One subsystem of SRR9220598.asm1 (Gibbons-Lab/2021_microbiome_course_data), a genome-scale metabolic model of an organism or community that the file does not name: 3 reactions and 4 genes.
The model file names no subsystems; reactions are grouped by the subsystem or pathway that their identifiers have in BiGG, VMH, KEGG or MetaCyc.

1. Glutathione peroxidase, EC 1.11.1.9
   2 Reduced glutathione + Hydrogen peroxide → Oxidized glutathione + 2 H2O  (extracellular space)
   Genes: k141_45_255

2. Glutathione peridoxase, EC 1.11.1.9
   2 Reduced glutathione + Hydrogen peroxide → Oxidized glutathione + 2 H2O  (cytosol)
   Genes: k141_140_40 or k141_45_200 or k141_45_255

3. Glutathione hydralase (periplasmic), EC 3.4.19.13
   Reduced glutathione + H2O → Cys Gly + L-Glutamate  (cytosol)
   Genes: k141_32_75

Subsystem: Glutathione metabolism
Citrate cycle (TCA cycle) in Ectopseudomonas mendocina ymp
Subsystem of KBase model GCF_000016565.1, a genome-scale metabolic model of Ectopseudomonas mendocina ymp. It holds 10 reactions and 11 genes.
The model file names no subsystems; reactions are grouped by the subsystem or pathway that their identifiers have in BiGG, VMH, KEGG or MetaCyc.

1. Succinate:CoA ligase (ADP-forming) (rxn00285_c0), EC 6.2.1.5
   ATP + CoA + Succinate ⇌ ADP + Phosphate + Succinyl-CoA  (cytosol)
   Genes: PMEN_RS12610 and PMEN_RS12615

2. succinyl-CoA:enzyme N6-(dihydrolipoyl)lysine S-succinyltransferase (rxn01872_c0), EC 2.3.1.61
   Succinyl-CoA + Dihydrolipoamide ⇌ CoA + S-Succinyldihydrolipoamide  (cytosol)
   Genes: PMEN_RS12625

3. 3-Carboxy-1-hydroxypropyl-ThPP:lipoamde (rxn02376_c0), EC 1.2.4.2
   Lipoamide + 3-Carboxy-1-hydroxypropyl-ThPP ⇌ TPP + S-Succinyldihydrolipoamide  (cytosol)
   Genes: PMEN_RS12630

4. 2-Oxoglutarate:Thiamin diphosphate 2-oxidoreductase(decarboxylating (rxn00441_c0), EC 1.2.4.2
   2-Oxoglutarate + TPP + H+ → CO2 + 3-Carboxy-1-hydroxypropyl-ThPP  (cytosol)
   Genes: PMEN_RS12630

5. (S)-malate hydro-lyase (fumarate-forming) (rxn00799_c0), EC 4.2.1.2
   L-Malate ⇌ H2O + Fumarate  (cytosol)
   Genes: PMEN_RS16450 or PMEN_RS08470

6. Isocitrate:NADP+ oxidoreductase (decarboxylating) (rxn01387_c0), EC 1.1.1.42
   NADP + Isocitrate ⇌ NADPH + H+ + Oxalosuccinate  (cytosol)
   Genes: PMEN_RS12095 and PMEN_RS12090

7. oxalosuccinate carboxy-lyase (2-oxoglutarate-forming) (rxn00199_c0), EC 1.1.1.42, 4.1.1.-
   H+ + Oxalosuccinate → CO2 + 2-Oxoglutarate  (cytosol)
   Genes: PMEN_RS12095 and PMEN_RS12090

8. isocitrate hydro-lyase (cis-aconitate-forming) (rxn01388_c0), EC 4.2.1.3
   Isocitrate ⇌ H2O + cis-Aconitate  (cytosol)
   Genes: PMEN_RS13005 or (PMEN_RS13005 and PMEN_RS09560)

9. citrate hydro-lyase (cis-aconitate-forming) (rxn00974_c0), EC 4.2.1.3, 4.2.1.4
   Citrate ⇌ H2O + cis-Aconitate  (cytosol)
   Genes: PMEN_RS13005 or (PMEN_RS13005 and PMEN_RS09560)

10. acetyl-CoA:oxaloacetate C-acetyltransferase (thioester-hydrolysing) (rxn00256_c0), EC 2.3.3.1, 2.3.3.16, 2.3.3.3
   H2O + Acetyl-CoA + Oxaloacetate → CoA + H+ + Citrate  (cytosol)
   Genes: PMEN_RS12655
Selenite ABC transporter (periplasm) | ATP [cytosol] + H2O [cytosol] + Selenite [periplasm] → ADP [cytosol] + H+ [cytosol] + Phosphate [cytosol] + Selenite [cytosol] | several | - | (DJGOON_02965 and DJGOON_05872) or (DJGOON_02965 and DJGOON_04682 and DJGOON_05872) | -
Selenite transport via proton symport (periplasm) | H+ [periplasm] + Selenite [periplasm] → H+ [cytosol] + Selenite [cytosol] | several | - | DJGOON_02965 and DJGOON_05872 | -
Sulfate transport in via proton symport (periplasm to cytoplasm) | H+ [periplasm] + Sulfate [periplasm] → H+ [cytosol] + Sulfate [cytosol] | several | - | DJGOON_03625 | -
Sulfate transport via ABC system (periplasm) | ATP [cytosol] + H2O [cytosol] + Sulfate [periplasm] → ADP [cytosol] + H+ [cytosol] + Phosphate [cytosol] + Sulfate [cytosol] | several | 3.6.3.25 | DJGOON_02963 or DJGOON_02965 or DJGOON_05874 or (DJGOON_02963 and DJGOON_02965) or (DJGOON_02965 and DJGOON_05872) or (DJGOON_02963 and DJGOON_02965 and DJGOON_04662) or (DJGOON_02965 and DJGOON_04682 and DJGOON_05872) or (DJGOON_04659 and DJGOON_04660 and DJGOON_04661 and DJGOON_04682) | -
Thiosulfate transport via ABC system (periplasm) | ATP [cytosol] + H2O [cytosol] + Thiosulfate [periplasm] → ADP [cytosol] + H+ [cytosol] + Phosphate [cytosol] + Thiosulfate [cytosol] | several | 3.6.3.25 | DJGOON_02965 or (DJGOON_02963 and DJGOON_02965) or (DJGOON_02965 and DJGOON_05872) or (DJGOON_02963 and DJGOON_02965 and DJGOON_04662) or (DJGOON_02965 and DJGOON_04682 and DJGOON_05872) or (DJGOON_04659 and DJGOON_04660 and DJGOON_04661 and DJGOON_04682) | -
Cadmium (Cd+2) ABC transporter (periplasm) | ATP [cytosol] + Cadmium [cytosol] + H2O [cytosol] → ADP [cytosol] + Cadmium [periplasm] + H+ [cytosol] + Phosphate [cytosol] | several | 3.6.3.3, 3.6.3.46 | DJGOON_05362 | -
Cadmium (+2) transport in via permease (no H+) | Cadmium [periplasm] → Cadmium [cytosol] | several | - | - | -
Cadmium (Cd+2) transport out via proton antiport (periplasm) | Cadmium [cytosol] + H+ [periplasm] → Cadmium [periplasm] + H+ [cytosol] | several | - | DJGOON_06417 or DJGOON_06430 | -
Cobalt (Co+2) transport out via proton antiport (periplasm) | Co2+ [cytosol] + H+ [periplasm] → Co2+ [periplasm] + H+ [cytosol] | several | - | DJGOON_06417 or DJGOON_06430 | -
Cobalt transport in via permease (no H+) | Co2+ [periplasm] → Co2+ [cytosol] | several | - | DJGOON_02208 or DJGOON_05387 | -
Potassium ABC transporter (periplasm) | ATP [cytosol] + H2O [cytosol] + Potassium [periplasm] → ADP [cytosol] + H+ [cytosol] + Potassium [cytosol] + Phosphate [cytosol] | several | 3.6.3.10, 3.6.3.12 | DJGOON_01478 or (DJGOON_01481 and DJGOON_01482) or (DJGOON_01480 and DJGOON_01481 and DJGOON_01482) | -
Potassium transport out via proton antiport (periplasm) | H+ [periplasm] + Potassium [cytosol] → H+ [cytosol] + Potassium [periplasm] | several | - | DJGOON_01785 or DJGOON_02577 or DJGOON_03809 or DJGOON_06219 or (DJGOON_03304 and DJGOON_03305 and DJGOON_03306 and DJGOON_03307 and DJGOON_03308 and DJGOON_03309) | -
Potassium transport in via proton symport (periplasm) | H+ [periplasm] + Potassium [periplasm] → H+ [cytosol] + Potassium [cytosol] | several | - | DJGOON_02234 or DJGOON_04220 | -
Manganese (Mn+2) transport out via proton antiport (periplasm) | H+ [periplasm] + Manganese [cytosol] → H+ [cytosol] + Manganese [periplasm] | several | - | DJGOON_06417 or DJGOON_06430 | -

#### [Problem]
Every line, from the one holding "Potassium transport out" through the last line of the material above, should be transcribed exactly, and no line outside that range.

#### [Completed exercise]
Potassium transport out via proton antiport (periplasm) | H+ [periplasm] + Potassium [cytosol] → H+ [cytosol] + Potassium [periplasm] | several | - | DJGOON_01785 or DJGOON_02577 or DJGOON_03809 or DJGOON_06219 or (DJGOON_03304 and DJGOON_03305 and DJGOON_03306 and DJGOON_03307 and DJGOON_03308 and DJGOON_03309) | -
Potassium transport in via proton symport (periplasm) | H+ [periplasm] + Potassium [periplasm] → H+ [cytosol] + Potassium [cytosol] | several | - | DJGOON_02234 or DJGOON_04220 | -
Manganese (Mn+2) transport out via proton antiport (periplasm) | H+ [periplasm] + Manganese [cytosol] → H+ [cytosol] + Manganese [periplasm] | several | - | DJGOON_06417 or DJGOON_06430 | -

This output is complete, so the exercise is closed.